Organism: Mus musculus
Source: miRTarBase
Content: experimentally tested microRNA to target interactions; genes are those of the organism named

Weak evidence from HITS-CLIP聽, PMID 24038734 (1):
Fam120c

microRNA: hsa-miR-4722-3p
Neolactooctaosylceramides (cpd37120) in ModelSEED biochemistry

formula C73H125N4O43R, charge 0; SMILES *C(=O)N[C@@H](CO[C@@H]1O[C@H](CO)[C@@H](O[C@@H]2O[C@H](CO)[C@H](O)[C@H](O[C@@H]3O[C@H](CO)[C@@H](O[C@@H]4O[C@H](CO)[C@H](O)[C@H](O[C@@H]5O[C@H](CO)[C@@H](O[C@@H]6O[C@H](CO)[C@H](O)[C@H](O[C@@H]7O[C@H](CO)[C@@H](O[C@@H]8O[C@H](CO)[C@H](O)[C@H](O)[C@H]8O)[C@H](O)[C@H]7NC(C)=O)[C@H]6O)[C@H](O)[C@H]5NC(C)=O)[C@H]4O)[C@H](O)[C@H]3NC(C)=O)[C@H]2O)[C@H](O)[C@H]1O)[C@H](O)/C=C/CCCCCCCCCCCCC

Synonyms: a (beta-D-galactosyl-1,4-N-acetyl-beta-D-glucosaminyl-1,3)3-beta-D- galactosyl-1,4-beta-D-glucosylceramide; a (beta-D-galactosyl-1,4-N-acetyl-beta-D-glucosaminyl-1,3)3-beta-D-galactosyl-1,4-beta-D-glucosyl-(1<->1)-ceramide; a [beta-D-Gal-(1->4)-beta-D-GlcNAc-(1->3)]3-beta-D-Gal-(1->4)-beta-D-Glc-(1<->1)-ceramide; a [beta-D-galactosyl-(1,4)-N-acetyl-beta-D-glucosaminyl-(1-3)]3-beta-D-galactosyl-1,4-beta-D-glucosyl-(1<->1)-ceramide; a [beta-D-galactosyl-(1->4)-N-acetyl-beta-D-glucosaminyl-(1->3)]3-beta-D-galactosyl-(1->4)-beta-D-glucosyl-(1<->1)-ceramide; a lacto-N-neooctaosylceramide; a lactoneooctaosylceramide; a neolactooctaosylceramide

MetaCyc Neolactooctaosylceramides

Formed in:
- UDP-D-galactopyranose + Neolactoheptaosylceramides <=> UDP + H+ + Neolactooctaosylceramides (rxn47012)
Consumed in:
- CMP-N-acetylneuraminate + Neolactooctaosylceramides <=> CMP + H+ + Neu-23-neolactoheptaosylceramides (rxn47692)
Causal activity model. Organism: Mus musculus.

1. activity of Comt [PMID 23169629]
   is causally upstream of or within cognition [PMID 23169629]

2. activity of Comt [PMID 23169629]
   is causally upstream of or within response to external stimulus [PMID 23169629]

3. activity of Comt [PMID 23169629]
   is causally upstream of or within response to amphetamine [PMID 23169629]

4. activity of Comt [PMID 23169629]
   is causally upstream of or within response to food [PMID 23169629]

Gene products: Comt

Model: Comt mouse PMID:23169629
Roughly 10% of eukaryotic transmembrane proteins are found on the nuclear membrane. Mudumbi et al. 2020 distinguished protein translocation through the central and peripheral channels, finding that most inner nuclear membrane proteins use only the peripheral channels, but some apparently extend intrinsically disordered domains, containing nuclear localization signals, into the central channel for directed nuclear transport. These nucleoplasmic signals are critical for central channel transport as their mutation blocks use of the central channels without blocking their translocation using the peripheral channels. Blocking the peripheral channels blocks translocation through both channels (Mudumbi et al. 2020). In the June 10th 2022 issue of Science, a written symposium appeared focusing on structural aspects of the NPC. Emphasis was placed on the Cytoplasmic Ring. Several additional proteins were identified (Bley et al. 2022; Petrovic et al. 2022).

The bi-directional nucleocytoplasmic shuttling of macromolecules like molecular signals, transcription factors, regulatory proteins, and RNAs occurs exclusively through Nuclear Pore Complexes (NPC) residing in the nuclear membrane. This complex is essentially a congregation of ~32 conserved proteins termed Nucleoporins (Nups) present in multiple copies and mostly arranged as subcomplexes to constitute a functional NPC (Bindra and Mishra 2021). Nups participate in ancillary functions such as chromatin organization, transcriptional regulation, DNA damage repair, genome stabilization, and cell cycle control, in addition to their central role as nucleocytoplasmic conduits. Thus, Nups play a role in the maintenance of cellular homeostasis. In mammals, three nucleoporins that traverse the nuclear membrane are called transmembrane Nups (TM-Nups) and are involved in multiple cellular functions. They are NUP35 (also called MP44) of 326 aas with 1 or 2 possible central TMSs, NUP219 of 1887 aas and 2 TMSs, N- and C-terminal, and NUP121 (POM121) of 1249 aas with two N-terminal TMSs. Owing to their vital roles in cellular processes and homeostasis, dysregulation of nucleoporin function is implicated in various diseases such as cancer. Bindra and Mishra 2021 emphasize the distinct canonical and non-canonical functions of mammalian TM-Nups and the underlying mechanisms of their disease association.

The eukaryotic nucleus protects the genome and is enclosed by the two membranes of the nuclear envelope. Nuclear pore complexes (NPCs) perforate the nuclear envelope to facilitate nucleocytoplasmic transport. With a molecular weight of ∼120 MDa, the human NPC is one of the larg-est protein complexes. Its ~1000 proteins are taken in multiple copies from a set of about 30 distinct nucleoporins (NUPs). They can be roughly categorized into two classes. Scaffold NUPs contain folded domains and form a cylindrical scaffold architecture around a central channel. Intrinsically disordered NUPs line the scaffold and extend into the central channel, where they interact with cargo complexes. The NPC architecture is highly dynamic. It responds to changes in nuclear envelope tension with conformational breathing that manifests in dilation and constriction movements (Mosalaganti et al. 2022).

The NPC is structurally conserved across eukaryotes as are many of the pore's constituent proteins. The transmembrane nuclear pore proteins, GP210 and NDC1, span the nuclear envelope holding,,the nuclear pore in place. Orthologues of GP210 and NDC1 in Arabidopsis were investigated through characterisation of T-DNA insertional mutants. While the T-DNA insert into GP210 reduced expression of the gene, the insert in the NDC1 gene resulted in increased expression in both the ndc1 mutant as well as the ndc1/gp210 double mutant (Collins et al. 2023). The ndc1 and gp210 individual mutants showed little phenotypic difference from wild-type plants, but the ndc1/gp210 mutant showed a range of phenotypic effects. As with many plant nuclear pore protein mutants, these effects included non-nuclear phenotypes such as reduced pollen viability, reduced growth and glabrous leaves in mature plants. The ndc1/gp210 double mutant exhibited nuclear-specific effects including modifications to nuclear shape in different cell types. Functional changes to nuclear transport in ndc1/gp210 plants were observed. The lack of phenotypes in individual insertional lines, and the relatively mild phenotype suggest that additional transmembrane nucleoporins, such as the recently-discovered CPR5, likely compensate for their loss (Collins et al. 2023).
References:
[Koyama 1984a] Koyama, H. A simple and rapid enzymatic determination of L-phenylalanine with a novel L-phenylalanine oxidase (deaminating and decarboxylating) from Pseudomonas sp. P-501 (1984), Clin. Chim. Acta, 136, 131-136.
[Koyama 1982] Koyama, H. Purification and characterization of a novel L-phenylalanine oxidase (deaminating and decarboxylating) from Pseudomonas sp. P-501 (1982), J. Biochem., 92, 1235-1240.
[Koyama 1983] Koyama, H. Further characterization of a novel L-phenylalanine oxidase (deaminating and decarboxylating) from Pseudomonas sp. P-501 (1983), J. Biochem., 93, 1313-1319.
[Koyama 1984b] Koyama, H. Oxidation and oxygenation of L-amino acids catalyzed by a L-phenylalanine oxidase (deaminating and decarboxylating) from Pseudomonas sp. P-501 (1984), J. Biochem., 96, 421-427.
[Koyama 1986] Koyama, H.; Suzuki, H. Spectral and kinetic studies on Pseudomonas L-phenylalanine oxidase (deaminating and decarboxylating) (1986), J. Biochem., 100, 859-866.
[Suzuki 1991] Suzuki, H.; Koyama, H.; Nishina, Y.; Sato, K.; Shiga, K. A resonance Raman study on a reaction intermediate of Pseudomonas L-phenylalanine oxidase (deaminating and decarboxylating) (1991), J. Biochem., 110, 169-172.
[Suzuki 2004] Suzuki, H.; Higashi, Y.; Asano, M.; Suguro, M.; Kigawa, M.; Maeda, M.; Katayama, S.; Mukouyama, E.B.; Uchiyama, K. Sequencing and expression of the L-phenylalanine oxidase gene from Pseudomonas sp. P-501. Proteolytic activation of the proenzyme (2004), J. Biochem., 136, 617-627.
[Ohta 2006] Ohta, Y.; Mukouyama, E.B.; Suzuki, H. Kinetic isotope effect of the L-phenylalanine oxidase from Pseudomonas sp. P-501 (2006), J. Biochem., 139, 551-555.
[Ida 2008] Ida, K.; Kurabayashi, M.; Suguro, M.; Hiruma, Y.; Hikima, T.; Yamomoto, M.; Suzuki, H. Structural basis of proteolytic activation of L-phenylalanine oxidase from Pseudomonas sp. P-501 (2008), J. Biol. Chem., 283, 16584-16590.
[Ida 2011] Ida, K.; Suguro, M.; Suzuki, H. High resolution X-ray crystal structures of L-phenylalanine oxidase (deaminating and decarboxylating) from Pseudomonas sp. P-501. Structures of the enzyme-ligand complex and catalytic mechanism (2011), J. Biochem., 150, 659-669.
Text mining of the figure suggests these Homo sapiens genes: MYD88, IRAK2, TRAF6

Caption: A model for the IL-1 signaling pathway. See the text for details. PC, phosphatidylcholine.
Paper: Mutant Cells That Do Not Respond to Interleukin-1 (IL-1) Reveal a Novel Role for IL-1 Receptor-Associated Kinase. Xiaoxia Li, et al. Mol Cell Biol. 1999 Jul;19(7):4643-4652. PMC84262, F1
Pathway figure: IL-1 signaling pathway
A schematic model for the role of ANXA2 in the pathogenesis of adenomyosis
Proteomics Identification of Annexin A2 as a Key Mediator in the Metastasis and Proangiogenesis of Endometrial Cells in Human Adenomyosis. Shengtao Zhou, et al. Mol Cell Proteomics. 2012 Jul;11(7):M112.017988. PMC3394960, F10

A schematic model for the role of ANXA2 in the pathogenesis of adenomyosis. A, uterine endometrium under normal conditions. B, under elevated E2 concentration, endometrial epithelial cells undergo EMT process and acquire increased migration potential. C, molecular events during E2-induced EMT in adenomyosis development. Increased E2 level in females might lead to overexpression of ANXA2 in endometrial epithelial cells that causes EMT. This process involves E-cadherin suppression and vimentin induction in ANXA2-overexpressing cells. Loss of E-cadherin expression, together with inhibition of GSK-3β, results in nuclear localization of β-catenin that activates β-catenin/Tcf signaling. Hence, these cells may acquire increased capacity of proliferation, motility, invasion, and anoikis resistance in the new microenvironment. Moreover, ANXA2-expressing cells could activate the HIF-1α/VEGF-A signaling pathway that contributes to neovascularization in the new microenvironment that supports the ectopic growth of endometrium during the pathogenesis of adenomyosis. D, ectopic growth of endometrium supported by neovasculature in adenomyosis.

Possible Homo sapiens genes, matched automatically to the figure's text: CDH1, ANXA2, CTNNB1, VEGFA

◇ ◇ ◇ ◇

### About this task
Output the material above exactly, but only from the line that carries "lactoneooctaosylceramide; a neolactooctaosylceramide" through the line that carries "Model: Comt mouse PMID:23169629".

### Solution to the problem
Synonyms: a (beta-D-galactosyl-1,4-N-acetyl-beta-D-glucosaminyl-1,3)3-beta-D- galactosyl-1,4-beta-D-glucosylceramide; a (beta-D-galactosyl-1,4-N-acetyl-beta-D-glucosaminyl-1,3)3-beta-D-galactosyl-1,4-beta-D-glucosyl-(1<->1)-ceramide; a [beta-D-Gal-(1->4)-beta-D-GlcNAc-(1->3)]3-beta-D-Gal-(1->4)-beta-D-Glc-(1<->1)-ceramide; a [beta-D-galactosyl-(1,4)-N-acetyl-beta-D-glucosaminyl-(1-3)]3-beta-D-galactosyl-1,4-beta-D-glucosyl-(1<->1)-ceramide; a [beta-D-galactosyl-(1->4)-N-acetyl-beta-D-glucosaminyl-(1->3)]3-beta-D-galactosyl-(1->4)-beta-D-glucosyl-(1<->1)-ceramide; a lacto-N-neooctaosylceramide; a lactoneooctaosylceramide; a neolactooctaosylceramide

MetaCyc Neolactooctaosylceramides

Formed in:
- UDP-D-galactopyranose + Neolactoheptaosylceramides <=> UDP + H+ + Neolactooctaosylceramides (rxn47012)
Consumed in:
- CMP-N-acetylneuraminate + Neolactooctaosylceramides <=> CMP + H+ + Neu-23-neolactoheptaosylceramides (rxn47692)
Causal activity model. Organism: Mus musculus.

1. activity of Comt [PMID 23169629]
   is causally upstream of or within cognition [PMID 23169629]

2. activity of Comt [PMID 23169629]
   is causally upstream of or within response to external stimulus [PMID 23169629]

3. activity of Comt [PMID 23169629]
   is causally upstream of or within response to amphetamine [PMID 23169629]

4. activity of Comt [PMID 23169629]
   is causally upstream of or within response to food [PMID 23169629]

Gene products: Comt

Model: Comt mouse PMID:23169629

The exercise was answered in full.